If these general hints don’t help you to find the problem, post some code here.

1. Shared memory usage:

one cluster struct (int row, int column, float value) is used and initialized by threadIdx.x == 0

2. Syncthreads:

only one synchronisation is used right after 1.

Important Note

Points 1. 2. are not really necessary since each thread can load the max cluster itself.

3. Possible race conditions:

If the cluster of one thread is in relation with the maximum cluster this thread writes to its linear index adress.

So in most cases two threads, write to the same global memory output adress, which is never read again in that kernel, but the algorithm should guarantee that they calculate the same value.

Detailed explanation of my cluster algorithm with a iteration calculated by hand:

cluster algorithm pdf, example iteration

Holy ****:

this is ridiculous, the error happens till the __syncthreads(), but there is no conditional statement, so all threads should reach it! i am searching for a few days and all day long, and would never have found that by myself.

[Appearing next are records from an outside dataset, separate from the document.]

# Spliceosome - Rhincodon typus (whale shark)
KEGG pathway rtp03040
Organism: Rhincodon typus (whale shark) (Eukaryotes > Animals > other Vertebrates > Cartilaginous fishes)
Class: Genetic Information Processing > Transcription

## Genes
* 109914616: heat shock cognate 71 kDa protein-like [K03283]
* 109914620: heat shock 70 kDa protein [K03283]
* 109926956: heat shock cognate 71 kDa protein-like [K03283]
* 109935266: putative heat shock 70 kDa protein 7 [K03283]
* snw1 (109913970): SNW domain-containing protein 1 [K06063]
* ppie (109928644): peptidyl-prolyl cis-trans isomerase E [K09564; EC 5.2.1.8]
* ppih (109935248): peptidyl-prolyl cis-trans isomerase H [K09567; EC 5.2.1.8]
* prpf19 (125481746): pre-mRNA-processing factor 19 [K10599; EC 2.3.2.27]
* snrpb (109916426): small nuclear ribonucleoprotein-associated proteins B and B' [K11086]
* 109936115: small nuclear ribonucleoprotein-associated protein B'-like [K11086]
* snrpd1 (125487351): small nuclear ribonucleoprotein Sm D1 [K11087]
* snrpd3 (109915641): small nuclear ribonucleoprotein Sm D3 [K11088]
* snrpa (109924029): U1 small nuclear ribonucleoprotein A [K11091]
* snrpa1 (109917005): U2 small nuclear ribonucleoprotein A' [K11092]
* snrnp70 (109913117): U1 small nuclear ribonucleoprotein 70 kDa [K11093]
* snrpb2 (109913933): U2 small nuclear ribonucleoprotein B'' isoform X2 [K11094]
* snrpd2 (109922921): small nuclear ribonucleoprotein Sm D2 [K11096]
* snrpe (109922777): small nuclear ribonucleoprotein E [K11097]
* snrpf (109918889): small nuclear ribonucleoprotein F [K11098]
* snrpg (109912347): small nuclear ribonucleoprotein G [K11099]
* 109925711: U4\/U6.U5 tri-snRNP-associated protein 1 [K11984]
* 125488364: U4\/U6.U5 tri-snRNP-associated protein 1-like [K11984]
* lsm2 (109914619): smx5 [K12621]
* lsm4 (109937867): U6 snRNA-associated Sm-like protein LSm4 [K12623]
* lsm5 (109925860): U6 snRNA-associated Sm-like protein LSm5 isoform X1 [K12624]
* lsm6 (109912419): U6 snRNA-associated Sm-like protein LSm6 isoform X2 [K12625]
* lsm8 (109925477): LSM8 homolog, U6 small nuclear RNA associated [K12627]
* prpf4 (109921448): U4\/U6 small nuclear ribonucleoprotein Prp4 isoform X1 [K12662]
* ppil1 (109913836): peptidyl-prolyl cis-trans isomerase-like 1 [K12733; EC 5.2.1.8]
* 109910770: heterogeneous nuclear ribonucleoprotein A3 isoform X1 [K12741]
* 109929122: heterogeneous nuclear ribonucleoprotein A3-like [K12741]
* 109929123: heterogeneous nuclear ribonucleoprotein A3-like [K12741]
* 125482152: heterogeneous nuclear ribonucleoprotein A3 homolog 1-like isoform X1 [K12741]
* ddx46 (109912289): probable ATP-dependent RNA helicase DDX46 isoform X3 [K12811; EC 5.6.2.7]
* ddx39b (109919153): DEAD (Asp-Glu-Ala-Asp) box polypeptide 39B isoform X1 [K12812; EC 5.6.2.7]
# Protein translocation > mitochondrion

Organism: Hordeum vulgare
Source: MapMan bin assignment (PLAZA 5.0)

Protein translocation > mitochondrion > outer mitochondrion membrane TOM translocation system (6):
Horvu_MOREX_1H01G597100, Horvu_MOREX_3H01G252600, Horvu_MOREX_3H01G330900, Horvu_MOREX_3H01G415600, Horvu_MOREX_4H01G277600, Horvu_MOREX_7H01G376800

Protein translocation > mitochondrion > outer mitochondrion membrane SAM insertion system (4):
- Horvu_MOREX_7H01G144400
- Horvu_MOREX_3H01G542600
- Horvu_MOREX_5H01G262000
- Horvu_MOREX_1H01G452300

Protein translocation > mitochondrion > inner mitochondrion membrane TIM translocation system (19):
- Horvu_MOREX_3H01G164300
- Horvu_MOREX_2H01G089100
- Horvu_MOREX_4H01G348200
- Horvu_MOREX_2H01G583100
- Horvu_MOREX_2H01G294600
- Horvu_MOREX_5H01G295300
- Horvu_MOREX_1H01G261500
- Horvu_MOREX_1H01G495700
- Horvu_MOREX_1H01G304000
- Horvu_MOREX_7H01G617800
- Horvu_MOREX_3H01G443700
- Horvu_MOREX_5H01G592200
- Horvu_MOREX_2H01G195700
- Horvu_MOREX_4H01G535300
- Horvu_MOREX_3H01G238900
- Horvu_MOREX_3H01G679900
- Horvu_MOREX_6H01G431600
- Horvu_MOREX_2H01G221000
- Horvu_MOREX_3H01G636200

Protein translocation > mitochondrion > inner mitochondrion membrane TIM22 insertion system (10):
Horvu_MOREX_1H01G035700, Horvu_MOREX_1H01G036600, Horvu_MOREX_4H01G176200, Horvu_MOREX_4H01G304300, Horvu_MOREX_5H01G132600, Horvu_MOREX_5H01G452300, Horvu_MOREX_5H01G646700, Horvu_MOREX_5H01G683900, Horvu_MOREX_6H01G396400, Horvu_MOREX_7H01G332000

Protein translocation > mitochondrion > inner mitochondrion membrane presequence-dependent insertion system (3):
Horvu_MOREX_1H01G305100, Horvu_MOREX_4H01G515200, Horvu_MOREX_1H01G305400

Identifier: 23.2
Parent terms: is a Protein translocation
Child terms with annotated genes: Protein translocation > mitochondrion > outer mitochondrion membrane TOM translocation system (6); Protein translocation > mitochondrion > outer mitochondrion membrane SAM insertion system (4); Protein translocation > mitochondrion > inner mitochondrion membrane TIM translocation system (19); Protein translocation > mitochondrion > inner mitochondrion membrane TIM22 insertion system (10); Protein translocation > mitochondrion > inner mitochondrion membrane presequence-dependent insertion system (3)
A KEGG organism pathway
Organism: Brucella inopinata (Prokaryotes > Bacteria > Alphaproteobacteria > Brucella)

[Genes]
* BR141012304_11284: D-alanyl-alanine synthetase A [K01921; EC 6.3.2.4]
* BR141012304_11426: D-alanine-D-alanine ligase [K01921; EC 6.3.2.4]
* alr (BR141012304_20096): alanine racemase [K01775; EC 5.1.1.1]
* BR141012304_11277: UDP-N-acetylmuramate-L-alanine ligase [K01929; EC 6.3.2.10]
* mraY (BR141012304_11278): phospho-N-acetylmuramoyl-pentapeptide-transferase [K01000; EC 2.7.8.13]
* murG (BR141012304_11281): UDP diphospho-muramoyl pentapeptide beta-N acetylglucosaminyl transferase [K02563; EC 2.4.1.227]

This pathway is Vancomycin resistance - Brucella inopinata.
KEGG pathway bio01502
Class: Human Diseases > Drug resistance: antimicrobial

Vancomycin (VCM) is a glycopeptide antibiotic agent that inhibits the synthesis of peptidolgycan in the production of bacterial cell walls. It is active in most Gram-positive bacteria and acts by binding to the D-Ala-D-Ala C-terminus of pentapeptide, thus blocking the addition of subunits to the peptidoglycan backbone. The resistance to VCM was first described among enterococci in the late 1980s in Europe. Subsequently, vancomycin-resistant enteococci (VRE) have been observed in many countries. The genes encoding resistance are carried on plasmids that can tranfer themselves from cell to cell and on tranponsons that can jump from plamids to the chromosome. Up to now, at least six resistance operon types are characterized, namely VanA, VanB, VanC, VanD, VanE and VanG. The VanA and VanB operons are detected on plasmids or in the chromosome, whereas the rest are found in the chromosome. In addition, Streptomyces, which is non-pathogenic, non-glycopeptide-producing actinomycete, also shows high-level resistance to VCM. In Streptomyces, novel genes (vanK and vanJ) are characterized with no counterparts found in the resistance clusters of pathogenic bacteria. The expression of vancomycin resistance pathway is induced by the VanS-VanR two component system, and D-Ala-D-Lac or D-Ala-D-Ser dipsipeptides are formed in place of D-Ala-D-Ala dipeptide. Thus, VCM cannot bind to pentadepsipeptide[D-Lac] or pentadepsipeptide[D-Ser]. The D-Ala-D-Lac variation shows high levels of resistance to VCM, especially in VanA type, wheras the D-Ala-D-Ser variation shows low levels of resistance. The modified pepidoglycan can interact with cross-linking enzymes (PBPs), thus cell wall is successfully formed.
# Klebsiella pneumoniae E16KP0172

Carbohydrate-active enzymes of this genome, by CAZy family (locus or protein name [GenBank protein]).
Taxonomy ID: 573
Lineage: cellular organisms; Bacteria; Pseudomonadati; Pseudomonadota; Gammaproteobacteria; Enterobacterales; Enterobacteriaceae; Klebsiella; complex; Klebsiella pneumoniae
Glycoside Hydrolases (GH) in 62 proteins; GlycosylTransferases (GT) in 46 proteins; Polysaccharide Lyases (PL) in 1 proteins; Carbohydrate Esterases (CE) in 5 proteins; Carbohydrate-Binding Modules (CBM) in 13 proteins

GH1 (8): HJX39_05500 [QJJ42189.1]; HJX39_08320 (AscB) [QJJ42705.1]; HJX39_07015 [QJJ42466.1]; HJX39_17875 [QJJ44433.1]; HJX39_05585 [QJJ42206.1]; HJX39_11990 [QJJ43349.1]; HJX39_04585 [QJJ42018.1]; HJX39_04130 [QJJ41936.1]
GH2 (1): HJX39_13890 [QJJ43700.1]
GH3 (2): HJX39_08360 (BglX) [QJJ42713.1]; HJX39_16340 (NagZ) [QJJ44156.1]
GH4 (6): HJX39_23410 [QJJ45437.1]; HJX39_13465 [QJJ43621.1]; HJX39_00105 [QJJ41190.1]; HJX39_15485 [QJJ43995.1]; HJX39_15120 [QJJ43927.1]; HJX39_24140 [QJJ45569.1]
GH5+CBM35 (1): HJX39_05495 [QJJ42188.1]
GH8 (2): HJX39_01175 [QJJ41382.1]; HJX39_01215 (BcsZ) [QJJ41389.1]
GH13 (4): HJX39_09485 (AmyA) [QJJ42907.1]; HJX39_12655 [QJJ43475.1]; HJX39_23400 (TreC) [QJJ45435.1]; HJX39_00935 [QJJ41336.1]
GH18 (1): HJX39_15655 [QJJ44029.1]
GH23 (5): HJX39_24450 [QJJ45627.1]; HJX39_03785 (MltC) [QJJ41870.1]; HJX39_22390 (SltY) [QJJ45261.1]; HJX39_10115 (EmtA) [QJJ43020.1]; HJX39_06725 (MltF) [QJJ42408.1]
GH23+CBM50+CBM50 (1): HJX39_21190 (MltD) [QJJ45043.1]
GH24 (3): HJX39_15900 [QJJ44072.1]; HJX39_17590 [QJJ44381.1]; HJX39_06285 [QJJ42333.1]
GH31 (2): HJX39_17850 [QJJ44428.1]; HJX39_00470 (YicI) [QJJ41254.1]
GH32 (2): HJX39_19680 [QJJ44757.1]; HJX39_04525 [QJJ45965.1]
GH36 (1): HJX39_25685 [QJJ45843.1]
GH37 (2): HJX39_10125 [QJJ43022.1]; HJX39_01280 (TreF) [QJJ41400.1]
GH39 (1): HJX39_08680 [QJJ42772.1]
GH42 (1): HJX39_20130 [QJJ44844.1]
GH43 (1): HJX39_21780 [QJJ45145.1]
GH43+CBM91 (2): HJX39_03690 [QJJ41853.1]; HJX39_23065 [QJJ45376.1]
GH53 (1): HJX39_20135 [QJJ44845.1]
GH77 (1): HJX39_01700 (MalQ) [QJJ41483.1]
GH78 (1): HJX39_12385 [QJJ43426.1]
GH102 (1): HJX39_04960 (MltA) [QJJ42085.1]
GH103 (1): HJX39_05675 (MltB) [QJJ42224.1]
GH105 (1): HJX39_09655 [QJJ42933.1]
GH186 (2): HJX39_16555 (MdoG) [QJJ44193.1]; HJX39_12080 [QJJ43367.1]
GHnc (3): HJX39_15175 [QJJ43938.1]; HJX39_00940 [QJJ41337.1]; HJX39_16385 (YceG) [QJJ44164.1]
GT1 (1): HJX39_26740 (IroB) [QJJ46268.1]
GT2 (10): HJX39_00730 [QJJ41298.1]; HJX39_16550 (MdoH) [QJJ44192.1]; HJX39_01205 (BcsA) [QJJ45937.1]; HJX39_08785 [QJJ42791.1]; HJX39_01155 (BcsA) [QJJ41378.1]; HJX39_01395 (ArnC) [QJJ41423.1]; HJX39_08775 [QJJ42789.1]; HJX39_24080 (PgaC) [QJJ45557.1]; HJX39_00805 [QJJ41313.1]; HJX39_00740 [QJJ41300.1]
GT4 (7): HJX39_00745 [QJJ41301.1]; HJX39_08685 [QJJ46003.1]; HJX39_00750 [QJJ41302.1]; HJX39_08715 [QJJ42777.1]; HJX39_08780 [QJJ42790.1]; HJX39_08710 [QJJ42776.1]; HJX39_08675 [QJJ46002.1]
GT4+GT2 (1): HJX39_23085 [QJJ45379.1]
GT5 (1): HJX39_01650 (GlgA) [QJJ41473.1]
GT9 (5): HJX39_00755 (RfaQ) [QJJ41303.1]; HJX39_00785 (RfaF) [QJJ41309.1]; HJX39_15760 [QJJ46086.1]; HJX39_00765 [QJJ41305.1]; HJX39_00780 (RfaC) [QJJ41308.1]
GT19 (1): HJX39_21345 (LpxB) [QJJ45067.1]
GT20 (1): HJX39_09640 (OtsA) [QJJ42930.1]
GT26 (1): HJX39_25220 (RffM) [QJJ45759.1]
GT28 (1): HJX39_21880 (MurG) [QJJ45165.1]
GT30 (1): HJX39_00735 (WaaA) [QJJ41299.1]
GT35 (2): HJX39_01655 (GlgP) [QJJ41474.1]; HJX39_01695 (MalP) [QJJ41482.1]
GT51 (4): HJX39_01795 (MrcA) [QJJ41502.1]; HJX39_06890 (PbpC) [QJJ42441.1]; HJX39_02535 (MtgA) [QJJ41642.1]; HJX39_21500 (MrcB) [QJJ45098.1]
GT56 (1): HJX39_25230 [QJJ45761.1]
GT73 (1): HJX39_00775 [QJJ41307.1]
GT83 (1): HJX39_01410 (ArnT) [QJJ41426.1]
GT111+GT8 (1): HJX39_08765 [QJJ42787.1]
GT119 (2): HJX39_21885 (FtsW) [QJJ45166.1]; HJX39_18820 (MrdB) [QJJ44593.1]
GT120 (1): HJX39_25225 (WzyE) [QJJ45760.1]
GT121 (1): HJX39_00770 [QJJ41306.1]
PL22 (1): HJX39_04490 [QJJ42001.1]
CE4 (1): HJX39_12910 (PuuE) [QJJ43521.1]
CE4+GH153 (1): HJX39_24075 (PgaB) [QJJ45556.1]
CE8 (1): HJX39_18185 [QJJ44494.1]
CE9 (1): HJX39_18660 (NagA) [QJJ44571.1]
CE11 (1): HJX39_21850 (LpxC) [QJJ45159.1]
CBM34+GH13 (1): HJX39_20590 (MalZ) [QJJ44934.1]
CBM41+CBM48+GH13 (1): HJX39_21520 (PulA) [QJJ45101.1]
CBM48+GH13 (2): HJX39_01635 (GlgB) [QJJ41470.1]; HJX39_01640 (GlgX) [QJJ41471.1]
CBM50 (4): HJX39_09745 (MepM) [QJJ42951.1]; HJX39_05285 (NlpD) [QJJ42147.1]; HJX39_04205 [QJJ41949.1]; HJX39_13255 (LysM) [QJJ43585.1]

Damn something told me not to use structs, especially if its such a simple one.

Code creating error:

//first line of kernel

__shared__ Cluster clusterMax;

	

const unsigned int blockId = blockIdx.y * gridDim.x + blockIdx.x;

//initialize our max cluster struct

if(threadIdx.x == 0)

	clusterMax.set(inIndicesRow_g[inMaxIdx_s], inIndicesCol_g[inMaxIdx_s], inValues_g[inMaxIdx_s]);

__syncthreads();

		

const unsigned int threadId = blockId * blockDim.x + threadIdx.x;

bool copy = false;

Cluster cluster = Cluster();

Cluster clusterComp;

if(threadId >= inCount_s

	|| threadId == inMaxIdx_s)

	return;

//... perform clustering

Fixed Code:

I ran this “fixed” code now 30 times and results were all perfect!

//first line of kernel

const unsigned int blockId = blockIdx.y * gridDim.x + blockIdx.x;

const unsigned int threadId = blockId * blockDim.x + threadIdx.x;

if(threadId >= inCount_s

	|| threadId == inMaxIdx_s)

	return;

			

bool copy = false;

Cluster cluster = Cluster();

Cluster clusterComp;

Cluster clusterMax = Cluster(inIndicesRow_g[inMaxIdx_s], inIndicesCol_g[inMaxIdx_s], inValues_g[inMaxIdx_s]);

//... perform clustering

Cluster struct

/*

 * Simple cluster struct containing a row and column integer field

 * and a float value field, 

 *

 * Simple: represents a element from a two dimensional float matrix

 */

struct __align__(16) Cluster

{

	float value;

	unsigned int row;

	unsigned int column;

	__device__ Cluster()

	{

		this->set(0, 0, -1.0f);

	}

	__device__ Cluster(unsigned int row, 

		unsigned int column, 

		float value)

	{

		this->set(row, column, value);

	}

	__device__ void set(unsigned int row, 

		unsigned int column, 

		float value)

	{

		this->row = row;

		this->column = column;

		this->value = value;

	}	

};

Great thanks @tera, i dont know why the first code should be wrong but it works now!

especially in my maximum index reduction kernels, i always use a shared struct, which is not initialized with any value and only has two 4 byte fields

edit:

[list=1]

[*]how does it come that the value in my shared cluster memory variable changes?, (i never write to it again!), because not all values are wrong in my output linear reference index array, as can be seen in my txt files in the opening thread

[*]for further investigation a version with shared memory and without a struct would be necessary to reduce the fault reason to the struct!